DAZN ve futbol lisansı
Yayın sağlayıcıları için bir diğer önemli faktör de TV lisanslarıdır. Örnek olarak futbolu ele alalım. 1. ve 2. Bundesliga’nın tüm maçlarını görmek istiyorsanız hem DAZN hem de Sky aboneliğine ihtiyacınız var. Bu, en ucuz aylık abonelik modelinde toplamda 80 avro civarındadır (DAZN için 44,99 avro ve Sky Bundesliga için başka bir 35,50 avro). DFL’nin kafa karıştırıcı lisanslama sistemi nedeniyle, birden fazla sağlayıcının belirli oyunları oynama hakkı vardır ve bu durumda da hayranlar zarar görmektedir.

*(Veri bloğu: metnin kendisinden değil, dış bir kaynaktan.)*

[Further reactions]
- UMP => Uridine. UMP + H2O <=> Uridine + Orthophosphate (R00963, EC 3.1.3.5). Catalysed by 5'-nucleotidase: 138199756, 138199760, nt5c1ab (138199761), 138202268, 138205502, 138206053, nt5c2l1 (138207057), nt5c2b (138208115), nt5c2a (138213557), nt5c1aa (138214518); 5'-nucleotidase: 138200276, 138212288.
- Uridine => UMP. ATP + Uridine <=> ADP + UMP (R00964, EC 2.7.1.48). Catalysed by uridine kinase: uckl1b (138192656), uckl1a (138193416), uck2a (138199066), uck2b (138207387), uck1 (138210197), 138212101.
- Uracil <=> Pseudouridine 5'-phosphate. Uracil + D-Ribose 5-phosphate <=> Pseudouridine 5'-phosphate + H2O (R01055, EC 4.2.1.70). Catalysed by pseudouridylate synthase / pseudouridine kinase: 138206665.
- Uridine => UMP. UTP + Uridine <=> UDP + UMP (R00967). Catalysed by uridine kinase: uckl1b, uckl1a, uck2a, uck2b, uck1, 138212101.
- Uridine => UMP. GTP + Uridine <=> GDP + UMP (R00968, EC 2.7.1.48). Catalysed by uridine kinase: uckl1b, uckl1a, uck2a, uck2b, uck1, 138212101.
- Uridine => UMP. ITP + Uridine <=> IDP + UMP (R00970). Catalysed by uridine kinase: uckl1b, uckl1a, uck2a, uck2b, uck1, 138212101.
- Uridine <=> Uracil. Uridine + Orthophosphate <=> Uracil + alpha-D-Ribose 1-phosphate (R01876, EC 2.4.2.3). Catalysed by uridine phosphorylase: upp1 (138194293), upp2 (138200808).
- Uridine => UMP. dGTP + Uridine <=> dGDP + UMP (R01880). Catalysed by uridine kinase: uckl1b, uckl1a, uck2a, uck2b, uck1, 138212101.
- Uridine => UMP. dTTP + Uridine <=> dTDP + UMP (R02097). Catalysed by uridine kinase: uckl1b, uckl1a, uck2a, uck2b, uck1, 138212101.
- Uridine => UMP. dCTP + Uridine <=> dCDP + UMP (R02327). Catalysed by uridine kinase: uckl1b, uckl1a, uck2a, uck2b, uck1, 138212101.
- Uridine => UMP. dUTP + Uridine <=> dUDP + UMP (R02332). Catalysed by uridine kinase: uckl1b, uckl1a, uck2a, uck2b, uck1, 138212101.
- UDP => UMP. UDP + H2O <=> UMP + Orthophosphate (R00155, EC 3.6.1.5, 3.6.1.6). Catalysed by apyrase: entpd3 (138194469), entpd1 (138204825); ectonucleoside triphosphate diphosphohydrolase 5/6: entpd5a (138199879), 138203569, entpd6 (138215195); soluble calcium-activated nucleotidase 1: cant1b (138192374), cant1a (138197973); ectonucleoside triphosphate diphosphohydrolase 4: entpd4 (138191675).
- dUMP => dUDP. ATP + dUMP <=> ADP + dUDP (R02098, EC 2.7.4.9). Catalysed by dTMP kinase: dtymk.
- dUMP => Deoxyuridine. dUMP + H2O <=> Deoxyuridine + Orthophosphate (R02102, EC 3.1.3.5, 3.1.3.89). Catalysed by 5'-nucleotidase: 138199756, 138199760, nt5c1ab, 138202268, 138205502, 138206053, nt5c2l1, nt5c2b, nt5c2a, nt5c1aa; 5'-deoxynucleotidase: hddc2 (138203506); 5'-nucleotidase: 138200276, 138212288.
- Deoxyuridine => dUMP. ATP + Deoxyuridine <=> ADP + dUMP (R02099, EC 2.7.1.21). Catalysed by thymidine kinase: tk1 (138192344), tk2 (138213533).
- Deoxyuridine <=> Uracil. Deoxyuridine + Orthophosphate <=> Uracil + 2-Deoxy-D-ribose 1-phosphate (R02484, EC 2.4.2.3, 2.4.2.4). Catalysed by uridine phosphorylase: upp1, upp2; thymidine phosphorylase: tymp (138192178).
- dTMP => Thymidine. dTMP + H2O <=> Thymidine + Orthophosphate (R01569, EC 3.1.3.5, 3.1.3.89). Catalysed by 5'-nucleotidase: 138199756, 138199760, nt5c1ab, 138202268, 138205502, 138206053, nt5c2l1, nt5c2b, nt5c2a, nt5c1aa; 5'-deoxynucleotidase: hddc2; 5'-nucleotidase: 138200276, 138212288.
- Thymidine => dTMP. ATP + Thymidine <=> ADP + dTMP (R01567, EC 2.7.1.21). Catalysed by thymidine kinase: tk1, tk2.
- Thymidine <=> Thymine + 2-Deoxy-D-ribose 1-phosphate. Thymidine + Orthophosphate <=> Thymine + 2-Deoxy-D-ribose 1-phosphate (R01570, EC 2.4.2.4). Catalysed by thymidine phosphorylase: tymp.
- dTDP => dTMP. dTDP + H2O <=> dTMP + Orthophosphate (R02092, EC 3.6.1.5). Catalysed by apyrase: entpd3, entpd1.
- dTTP => dTDP. dTTP + H2O <=> dTDP + Orthophosphate (R02095, EC 3.6.1.5). Catalysed by apyrase: entpd3, entpd1.
- dTTP => dTMP. dTTP + H2O <=> dTMP + Diphosphate (R11323, EC 3.6.1.9, 3.6.1.-). Catalysed by ectonucleotide pyrophosphatase/phosphodiesterase family member 1/3: 138209810, enpp1 (138213133); putative bifunctional nucleoside triphosphate pyrophosphatase / methyltransferase: asmtl (138201119).
- UTP => UDP. UTP + H2O <=> UDP + Orthophosphate (R00159, EC 3.6.1.5). Catalysed by apyrase: entpd3, entpd1.
- UTP => UMP. UTP + H2O <=> UMP + Diphosphate (R00662, EC 3.6.1.9, 3.6.1.-). Catalysed by ectonucleotide pyrophosphatase/phosphodiesterase family member 1/3: 138209810, enpp1; putative bifunctional nucleoside triphosphate pyrophosphatase / methyltransferase: asmtl.
- CTP => CMP. CTP + H2O <=> CMP + Diphosphate (R00515, EC 3.6.1.9, 3.6.1.-). Catalysed by ectonucleotide pyrophosphatase/phosphodiesterase family member 1/3: 138209810, enpp1; putative bifunctional nucleoside triphosphate pyrophosphatase / methyltransferase: asmtl.
- Cytidine => CMP. ATP + Cytidine <=> ADP + CMP (R00513, EC 2.7.1.48). Catalysed by uridine kinase: uckl1b, uckl1a, uck2a, uck2b, uck1, 138212101.
- CMP => Cytidine. CMP + H2O <=> Cytidine + Orthophosphate (R00511, EC 3.1.3.5, 3.1.3.91). Catalysed by 5'-nucleotidase: 138199756, 138199760, nt5c1ab, 138202268, 138205502, 138206053, nt5c2l1, nt5c2b, nt5c2a, nt5c1aa; 5'-nucleotidase: 138200276, 138212288; 7-methylguanosine nucleotidase: 138197755, 138201927, nt5c3a (138213683).
- Cytidine => CMP. UTP + Cytidine <=> UDP + CMP (R00516). Catalysed by uridine kinase: uckl1b, uckl1a, uck2a, uck2b, uck1, 138212101.
- CMP <=> CDP. ATP + CMP <=> ADP + CDP (R00512, EC 2.7.4.14). Catalysed by UMP-CMP kinase: cmpk1; UMP-CMP kinase 2, mitochondrial: cmpk2.
- CDP => CMP. CDP + H2O <=> CMP + Orthophosphate (R00514, EC 3.6.1.5). Catalysed by apyrase: entpd3, entpd1.
- dCTP => dCMP. dCTP + H2O <=> dCMP + Diphosphate (R01668, EC 3.6.1.12). Catalysed by dCTP diphosphatase: dctpp1 (138208927).
- dCMP => dUMP. dCMP + H2O <=> dUMP + Ammonia (R01663, EC 3.5.4.12). Catalysed by dCMP deaminase: dctd (138209449).
- dCMP => Deoxycytidine. dCMP + H2O <=> Deoxycytidine + Orthophosphate (R01664, EC 3.1.3.5, 3.1.3.89). Catalysed by 5'-nucleotidase: 138199756, 138199760, nt5c1ab, 138202268, 138205502, 138206053, nt5c2l1, nt5c2b, nt5c2a, nt5c1aa; 5'-deoxynucleotidase: hddc2; 5'-nucleotidase: 138200276, 138212288.
- Deoxycytidine => dCMP. ATP + Deoxycytidine <=> ADP + dCMP (R01666, EC 2.7.1.74). Catalysed by deoxycitidine/deoxyadenosine/deoxyguanosine kinase: 138209594.
- dCMP <=> dCDP. ATP + dCMP <=> ADP + dCDP (R01665, EC 2.7.4.14). Catalysed by UMP-CMP kinase: cmpk1; UMP-CMP kinase 2, mitochondrial: cmpk2.
- 2'-Deoxy-5-hydroxymethylcytidine-5'-diphosphate => 2'-Deoxy-5-hydroxymethylcytidine-5'-triphosphate. 2'-Deoxy-5-hydroxymethylcytidine-5'-diphosphate + ATP <=> 2'-Deoxy-5-hydroxymethylcytidine-5'-triphosphate + ADP (R00139, EC 2.7.4.6). Catalysed by nucleoside-diphosphate kinase: nme6, nme4, nme3, nme7, 138207965, 138209779.
- Deoxycytidine => Deoxyuridine. Deoxycytidine + H2O <=> Deoxyuridine + Ammonia (R02485, EC 3.5.4.5). Catalysed by cytidine deaminase: cdab (138203017), 138210604; cytidine deaminase: cdadc1 (138206947).
- Cytidine => CMP. GTP + Cytidine <=> GDP + CMP (R00517, EC 2.7.1.48). Catalysed by uridine kinase: uckl1b, uckl1a, uck2a, uck2b, uck1, 138212101.
- Cytidine => CMP. dATP + Cytidine <=> dADP + CMP (R01548). Catalysed by uridine kinase: uckl1b, uckl1a, uck2a, uck2b, uck1, 138212101.
- Cytidine => Uridine. Cytidine + H2O <=> Uridine + Ammonia (R01878, EC 3.5.4.5). Catalysed by cytidine deaminase: cdab, 138210604; cytidine deaminase: cdadc1.
- Cytidine => CMP. dGTP + Cytidine <=> dGDP + CMP (R02091). Catalysed by uridine kinase: uckl1b, uckl1a, uck2a, uck2b, uck1, 138212101.
- Cytidine => CMP. dCTP + Cytidine <=> dCDP + CMP (R02371). Catalysed by uridine kinase: uckl1b, uckl1a, uck2a, uck2b, uck1, 138212101.
- Cytidine => CMP. dUTP + Cytidine <=> dUDP + CMP (R02372). Catalysed by uridine kinase: uckl1b, uckl1a, uck2a, uck2b, uck1, 138212101.
- CTP => CDP. CTP + H2O <=> CDP + Orthophosphate (R00569, EC 3.6.1.5). Catalysed by apyrase: entpd3, entpd1.
- P1,P4-Bis(5'-uridyl) tetraphosphate => UTP. P1,P4-Bis(5'-uridyl) tetraphosphate + H2O <=> UTP + UMP (R00969, EC 3.6.1.17). Catalysed by bis(5'-nucleosidyl)-tetraphosphatase: nudt2 (138204326).
- Pseudouridine => Pseudouridine 5'-phosphate. ATP + Pseudouridine <=> ADP + Pseudouridine 5'-phosphate (R03315, EC 2.7.1.83). Catalysed by pseudouridylate synthase / pseudouridine kinase: 138206665.

[Modules complete in this genome]
- Pyrimidine degradation, uracil => beta-alanine, thymine => 3-aminoisobutanoate (M00046)
- Pyrimidine ribonucleotide biosynthesis, UMP => UDP/UTP,CDP/CTP (M00052)
- Deoxyribonucleotide biosynthesis, ADP/GDP/CDP/UDP => dATP/dGTP/dCTP/dUTP (M00053)
- Pyrimidine deoxyribonucleotide biosynthesis, UDP => dTTP (M00938)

Kişisel olarak benim için çok pahalı. 80 Euro’ya ayda en az bir kez evimden Kaiserslautern’deki en sevdiğim kulübe rahatlıkla gidebilir ve arkadaşlarımla canlı bir maç izleyebilirim; Pahalı stadyum birasından vazgeçersem ayda bir kereden daha sık bile olabilir.

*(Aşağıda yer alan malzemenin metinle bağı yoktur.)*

Organism: Nomascus leucogenys. Proteins placed by automatic annotation (unreviewed entries).

Sub-pathway: zymosterol from lanosterol
Step 5 of 6: 3beta-hydroxysteroid 3-dehydrogenase (EC 1.1.1.270); 17beta-estradiol 17-dehydrogenase (EC 1.1.1.62); 3beta-(or 20alpha)-hydroxysteroid dehydrogenase (EC 1.1.1.210). Genes: HSD17B7 (A0A2I3H5U2)
  a 3beta-hydroxysteroid + NADP(+) = a 3-oxosteroid + NADPH + H(+) [RHEA:34787]
  3-dehydro-4alpha-methylzymosterol + NADPH + H(+) = 4alpha-methylzymosterol + NADP(+) [RHEA:36379]
  17beta-estradiol + NADP(+) = estrone + NADPH + H(+) [RHEA:24616]
  4alpha-methyl-5alpha-cholest-8-en-3-one + NADPH + H(+) = 4alpha-methyl-5alpha-cholest-8-en-3beta-ol + NADP(+) [RHEA:46832]
  5alpha-androstane-3beta,17beta-diol + NADP(+) = 17beta-hydroxy-5alpha-androstan-3-one + NADPH + H(+) [RHEA:16297]
  5alpha-cholest-8-en-3-one + NADPH + H(+) = 5alpha-cholest-8-en-3beta-ol + NADP(+) [RHEA:46852]
  zymosterone + NADPH + H(+) = zymosterol + NADP(+) [RHEA:33459]
  4alpha-methyl-5alpha-cholest-7-en-3beta-ol + NADP(+) = 4alpha-methyl-5alpha-cholest-7-en-3-one + NADPH + H(+) [RHEA:18409]
Step 5 of 6: 3beta-hydroxysteroid 3-dehydrogenase (EC 1.1.1.270); 17beta-estradiol 17-dehydrogenase (EC 1.1.1.62); 3beta-(or 20alpha)-hydroxysteroid dehydrogenase (EC 1.1.1.210). Genes: HSD17B7 (G1RWZ2)
  a 3beta-hydroxysteroid + NADP(+) = a 3-oxosteroid + NADPH + H(+) [RHEA:34787]
  3-dehydro-4alpha-methylzymosterol + NADPH + H(+) = 4alpha-methylzymosterol + NADP(+) [RHEA:36379]
  4alpha-methyl-5alpha-cholest-8-en-3-one + NADPH + H(+) = 4alpha-methyl-5alpha-cholest-8-en-3beta-ol + NADP(+) [RHEA:46832]
  17beta-estradiol + NADP(+) = estrone + NADPH + H(+) [RHEA:24616]
  zymosterone + NADPH + H(+) = zymosterol + NADP(+) [RHEA:33459]
  5alpha-androstane-3beta,17beta-diol + NADP(+) = 17beta-hydroxy-5alpha-androstan-3-one + NADPH + H(+) [RHEA:16297]
  5alpha-cholest-8-en-3-one + NADPH + H(+) = 5alpha-cholest-8-en-3beta-ol + NADP(+) [RHEA:46852]
  4alpha-methyl-5alpha-cholest-7-en-3beta-ol + NADP(+) = 4alpha-methyl-5alpha-cholest-7-en-3-one + NADPH + H(+) [RHEA:18409]

Pathway: zymosterol biosynthesis (steroid biosynthesis) in Nomascus leucogenys.
Organism: Ostreococcus lucimarinus
Source: MapMan bin assignment (Mercator4 X4, Ensembl Plants 39)

Genes assigned to this bin (2):
- OSTLU_32237 (hypothetical protein)
- OSTLU_9256 (hypothetical protein)

MapMan bin: RNA biosynthesis > transcriptional activation > CSD (cold shock) transcription factor
Identifier: 15.7.41
Parent terms: is a RNA biosynthesis > transcriptional activation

Neyse ki burada bir şeyler oluyor gibi görünüyor. Alınan karara göre, önümüzdeki 2024/2025 sezonunun TV hakları Nisan ayında açık artırmada satışa sunulacak. Federal Kartel OfisiArtık piyasada daha fazla hareket var ve böyle bir açık artırma artık meşru. Son kullanıcı için bu, bu iletim çılgınlığının yakında sona erebileceği anlamına geliyor.
Hangi alternatifler var?
Alternatif yok. Ben de söyledim. Her ne kadar bu da tamamen doğru olmasa da. Elbette çeşitli alternatif tekliflerden yararlanma seçeneğiniz var. Hepsinden önemlisi, çeşitli cep telefonu sağlayıcılarının isteğe bağlı TV hizmetine erişiminiz vardır. Özellikle ek maliyet ayrıcalığının kaldırılmasıyla birlikte burada herkes gerçekten davulu zorluyor ve size bir şeyler sunuyor. 9 aya kadar ücretsiz TV.

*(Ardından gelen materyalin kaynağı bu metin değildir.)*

Target: RICTOR
Organism: Homo sapiens
Evidence: text mining, prediction, high-throughput screens or automatic expansion of pathway diagrams; not curated as such by hand
Identifier: Q6R327
Protein name: Rapamycin-insensitive companion of mTOR

Text-mined or predicted regulation:
ATF2 (Cyclic AMP-dependent transcription factor ATF-2) acts on RICTOR [Sparser; PMID 19185849]
CLEC3B (Tetranectin) acts on RICTOR [REACH; PMID 21698202]
EGF (Pro-epidermal growth factor) acts on RICTOR [BEL-Large-Corpus; PMID 17081983]
HTN3 (Histatin-3) acts on RICTOR [Sparser; PMID 19185849]
PCSK1 (Neuroendocrine convertase 1) acts on RICTOR [REACH; PMID 34682865]
PLK1 (Serine/threonine-protein kinase PLK1) acts on RICTOR [REACH, RLIMS-P; PMID 25714006]
PTEN (Phosphatidylinositol 3,4,5-trisphosphate 3-phosphatase and dual-specificity protein phosphatase PTEN) acts on RICTOR [REACH; PMID 27239959]
RPS6 (Small ribosomal subunit protein eS6) acts on RICTOR [REACH; PMID 26356562]
CEBPB (CCAAT/enhancer-binding protein beta) induces transcription of RICTOR [ExTRI; PMID 20637321]
Transcription factors without a cited paper, each regulates transcription of RICTOR: ADNP, ARID3A, FOSL1, FOXJ2, JUN, MAFF, MAFG, MEF2B, NFE2L1, NFE2L2, NR2F2, STAT2, TBP, TERF2, TGIF2, ZEB2, ZNF165 [ReMap, DoRothEA confidence D]; CTCF, EGR1, ETS1, FOS, FOXA1, GATA3, HNF4A, MITF, RUNX1, STAT1, TAL1, TFAP2C, ZNF263 [PAZAR, DoRothEA confidence D]; FOXP1, HMBOX1, KMT2A, POU2F1 [ARACNe-GTEx, ReMap, DoRothEA confidence C]; ZBTB33 [HOCOMOCO, ReMap, DoRothEA confidence C]
Phosphorylation at Ser9 by ATF2 [Sparser; PMID 19185849]; HTN3 [Sparser; PMID 19185849]
Phosphorylation at Ser21 by EGF [BEL-Large-Corpus; PMID 17081983]
Phosphorylation at Thr1135 by PTEN [REACH; PMID 27239959]; RPS6 [REACH; PMID 26356562]; ILK [REACH, Sparser; PMID 22310280]; PCSK1 [REACH; PMID 34682865]
Phosphorylation at Ser1162 by PLK1 [REACH, RLIMS-P; PMID 25714006]
Phosphorylation at Ser1235 by CLEC3B [REACH; PMID 21698202]
LOC103833231, LOC103854701, LOC103863324, LOC103860770, LOC103856207, LOC103846061, LOC103827757, LOC103855723, LOC103859818, LOC103875031, LOC103863067, LOC103838190, LOC103853336, LOC103834057, LOC103832242, LOC103852825, LOC103857288, LOC103862351, LOC103837320, LOC103836843, LOC103861203, LOC103846680, LOC103842627, LOC103865509, LOC103870309,
LOC103830465, LOC103863576, LOC103871156, LOC103839415, LOC103836656, LOC103843499, LOC103850962, LOC103840934, LOC103836510, LOC103865324, LOC103850721, LOC103871326, LOC103845198, LOC103851544, LOC103850273, LOC103829491, LOC103834097, LOC103870266, LOC103841721, LOC103855729, LOC103875082, LOC103847585, LOC103875071, LOC103837466, LOC103848473,
LOC103854759, LOC103842108, LOC103828224, LOC103842980, LOC103857749, LOC103854747, LOC103860832, LOC103867454, TRNAR-UCU, LOC103848101, LOC103854829, LOC103858233, LOC103865396, LOC103828038, LOC103870001, LOC103868270, LOC103830794, LOC103859797, LOC103859749, LOC103860119, LOC103850907, LOC103854096, LOC103863757, LOC103837324, LOC103833426,
LOC103856875, LOC103842352, LOC103864438, LOC103849916, LOC103838095, LOC103850996, LOC103841987, LOC103831429, LOC103833601, LOC103859188, LOC103834766, LOC103869987, LOC103855435, LOC103851626, LOC103865577, LOC103848348, LOC103875076, LOC103864280, LOC103841735, LOC103828322, LOC103842765, LOC103848899, LOC103842892, LOC103838876, LOC103835758,
LOC103837968, LOC103831864, LOC103836670, LOC103871795, LOC103871823, LOC103832623, LOC103844941, LOC103872403, LOC103838057, LOC103867364, LOC103827891, LOC103836096, LOC103861425, LOC103868119, LOC103830364, LOC103830217, LOC103867509, LOC103839967, LOC103833697, LOC103854101, TRNAL-AAG, LOC103852912, LOC103831390, LOC103859445, LOC103840450,
LOC103857301, LOC103854322, LOC103865310, LOC103851523, LOC103833718, LOC103856383, LOC103828493, LOC103836251, LOC103834125, LOC103845856, LOC103853478, LOC103854415, LOC103846105, LOC103859866, LOC103842294, LOC103834360, LOC103853802, LOC103849183, LOC103837779, LOC103875277, LOC103851227, LOC103866568, LOC103835587, LOC103870408, LOC103852630,
LOC103869180, LOC103853094, LOC103853149, LOC103851898, LOC103834638, LOC103846740, LOC103848932, LOC103831354, LOC103850925, LOC103849600, LOC103863364, LOC103855100, LOC103838297, LOC103852039, LOC103841722, LOC103860302, LOC103850272, LOC103861895, LOC103827692, LOC103854213, LOC103846093, LOC103871468, LOC103853206, LOC103857138, LOC103843273,
LOC103831420, LOC103849726, LOC103872167, LOC103867620, LOC103851952, LOC103831482, LOC103838775, LOC103843185, LOC103841479, LOC103831914, LOC103849921, LOC103828075, LOC103864834, LOC103833289, LOC103858440, LOC103837885, LOC103862994, LOC103871710, LOC103862111, LOC103840741, LOC103829914, LOC103846127, LOC103835522, LOC103835592, LOC103845788,
LOC103839208, LOC103853800, LOC103839328, LOC103854483, LOC103866008, LOC103855175, LOC103865634, LOC103865173, LOC103837151, LOC103249160, LOC103868491, LOC103863684, LOC103847541, LOC103872669, LOC103861944, LOC103831819, LOC103832626, LOC103833402, LOC103865418, LOC103848669, LOC103870308, LOC103842890, LOC103836454, LOC103829293, LOC103859223,
LOC103834190, LOC103867048, LOC103836471, LOC103865450, LOC103858974, LOC103840627, LOC103840104, LOC103835244, LOC103845403, LOC103866706, LOC103862972, LOC103851877, LOC103832983, LOC103841754, LOC103841565, LOC103866916, LOC103856814, LOC103838976, LOC103841544, LOC103830682, LOC103828238, LOC103839343, LOC103834278, LOC103850918, LOC103842351,
LOC103833209, LOC103841854, LOC103871960, LOC103837759, LOC103867452, LOC103869800, LOC103840742, LOC103855824, LOC103830952, LOC103843614, LOC103861685, LOC103843316, LOC103830398, LOC103831660, LOC103863662, LOC103850392, LOC103874443, TRNAK-CUU, LOC103828219, LOC103857455, LOC103829624, LOC103857237, LOC103836575, LOC103874626, LOC103862030,
LOC103850979, LOC103848194, LOC103839280, LOC103837799, LOC103843693, LOC103851863, LOC103865964, LOC103828269, LOC103829007, LOC103862183, LOC103855818, LOC103829191, LOC103872480, LOC103844119, LOC103858287, LOC103836016, LOC103873471, LOC103837485, LOC103863323, LOC103866410, LOC103870917, LOC103850477, LOC103874803, LOC103835146, LOC103869853,
LOC103832371, LOC103873350, LOC103835319, LOC103840175, LOC103829008, LOC103840684, LOC103863116, LOC103869724, LOC103850310, LOC103860312, LOC103841206, LOC103872134, LOC103871942, LOC103832408, LOC103840140, LOC103829127, LOC103857229, LOC103835767, LOC103866540, LOC103858748, LOC103839008, LOC103829604, LOC103862991, LOC103849262, LOC103835804,
LOC103871663, LOC103870089, LOC103861897, LOC103844850, LOC103842586, LOC103853548, LOC103871556, LOC103846739, LOC103851824, LOC103847562, LOC103830421, LOC103870939, LOC103862347, LOC103843727, LOC103868136, LOC103864530, LOC103856287, LOC103861834, LOC103841659, LOC103840334, LOC103846428, LOC103855914, LOC103860137, LOC103872638, LOC103871205,
LOC103837658, LOC103831381, LOC103843594, LOC103869908, LOC103872833, LOC103872137, LOC103869504, LOC103873785, LOC103831129, LOC103837281, LOC103873767, LOC103853951, LOC103867322, LOC103853204, LOC103832103, LOC103852705, LOC103835093, LOC103856184, LOC103862953, LOC103836443, LOC103865852, LOC103849832, LOC103874433, LOC103857958, LOC103830158,
LOC103869866, LOC103860892, LOC103833427, LOC103860184, LOC103829839, LOC103836996, LOC103828627, LOC103843098, LOC103864349, LOC103871387, LOC103852096, LOC103841718, LOC103865637, LOC103852519, LOC103869520, LOC103836281, LOC103835268, LOC103856997, LOC103842881, LOC103856043, LOC103869817, LOC103828045, LOC103836828, LOC103840158, LOC103850870,
TRNAI-AAU, LOC103838892, LOC103842622, LOC103846350, LOC103844866, LOC103854573, LOC103850344, LOC103835017, LOC103870389, LOC103867625, LOC103858706, LOC103831970, LOC103831131, LOC103851234, LOC103849260, LOC103858078, LOC103857017, LOC103835416, TRNAC-GCA, LOC103864722, LOC103851036, LOC103871341, LOC103861119, LOC103850546, LOC103867835,
TRNAR-CCU, LOC103864520, LOC103839126, LOC103866938, LOC103872124, LOC103861267, LOC103870167, LOC103838128, LOC103858350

Ancak bunlar aynı zamanda abonelik modelleridir. Mesela Netflix entegre etmek isterseniz yine daha pahalı olacaktır. Ancak çeşitli promosyonları beklemeye değer. Örneğin, waipu.tv şu anda WoW Films & Series aboneliğiyle birlikte ayda yalnızca 5 Euro karşılığında Perfect Plus aboneliği sunuyor. Ancak bu tür anlaşmalar oldukça nadirdir.
Ayrıca yabancı siteler üzerinden de abonelik alma seçeneğiniz bulunmaktadır. Ancak bu noktada, her şeyin nasıl çalıştığını açıklamadan, moda olan VPN sözcüğünü ortalıkta dolaştırmak istiyorum. Bu konuda internette her yerde bilgi bulabilirsiniz. Ama Deal-Dustin hakkında bu kadar yeter ve Tartışma-Dustin’e dönelim.
Çünkü size kalan son seçeneği tavsiye etmeyeceğim ama son derece popüler. Elbette torrent sitelerinden bahsediyoruz. Bu siteler film ve dizileri ücretsiz olarak sunuyor. Ancak artık yasal olarak gri bir alanda değil, hayal edebileceğiniz en koyu siyahtayız. Bu siteler aracılığıyla bir şey yayınlıyorsanız, telif hakkı ihlalinden suçlusunuz ve ECJ’nin 2017 tarihli kararına göre bu tür içeriği izlemek yeterlidir.
Bu tür siteleri kullanmanız durumunda suç işlediğinizin her zaman bilincinde olmalısınız.
Çözüm
Yayın sağlayıcıları, eylemleriyle giderek daha fazla müşteriyi daha pahalı abonelik modellerini tercih etmeye ve hatta bunları iptal etmeye yönlendiriyor. Sonuç olarak, daha fazla kişi televizyonu yeniden kablolu TV üzerinden izlemeye karar verdi. En azından böyle olması gerekiyor. Ancak yazının biraz ilerisinde görebileceğiniz mevcut araştırmalar, Almanya’daki müşterilerin fiyat artışlarını kolayca kabul ettiğini gösteriyor.
Şimdi Netflix de fiyatı yeniden artıracağını duyurdu. Almanya’da son gerçek maliyet artışı bir süre önce gerçekleşti, ancak dergi bunu istiyor Çeşitlilik böyle bir şeyin ilk işaretlerini bulduk. Uzmanlar, akış hizmetine abonelik maliyetinin 19,90 avroya kadar çıkabileceğini varsayıyor.
Peki söyleyecek başka nem kaldı? Benim için video akışı hoşgörüyle karşılanan bir kötülüktür ve öyle olmaya da devam ediyor. Maliyetler artmaya devam etse bile memnuniyetsizliğimi dile getireceğim ama yine de içeriği tüketeceğim. Çünkü biz insanlar, ben de dahil, her şeyin ötesinde bir şey var: Gerçekten tembeliz.
Konunun tamamı hakkındaki görüşlerinizi çok merak ediyorum. Peki ya sen? Fiyat artışları hakkında ne düşünüyorsunuz? Yayın tekliflerini kullanıyor musunuz? Yorumlarda bize bildirin!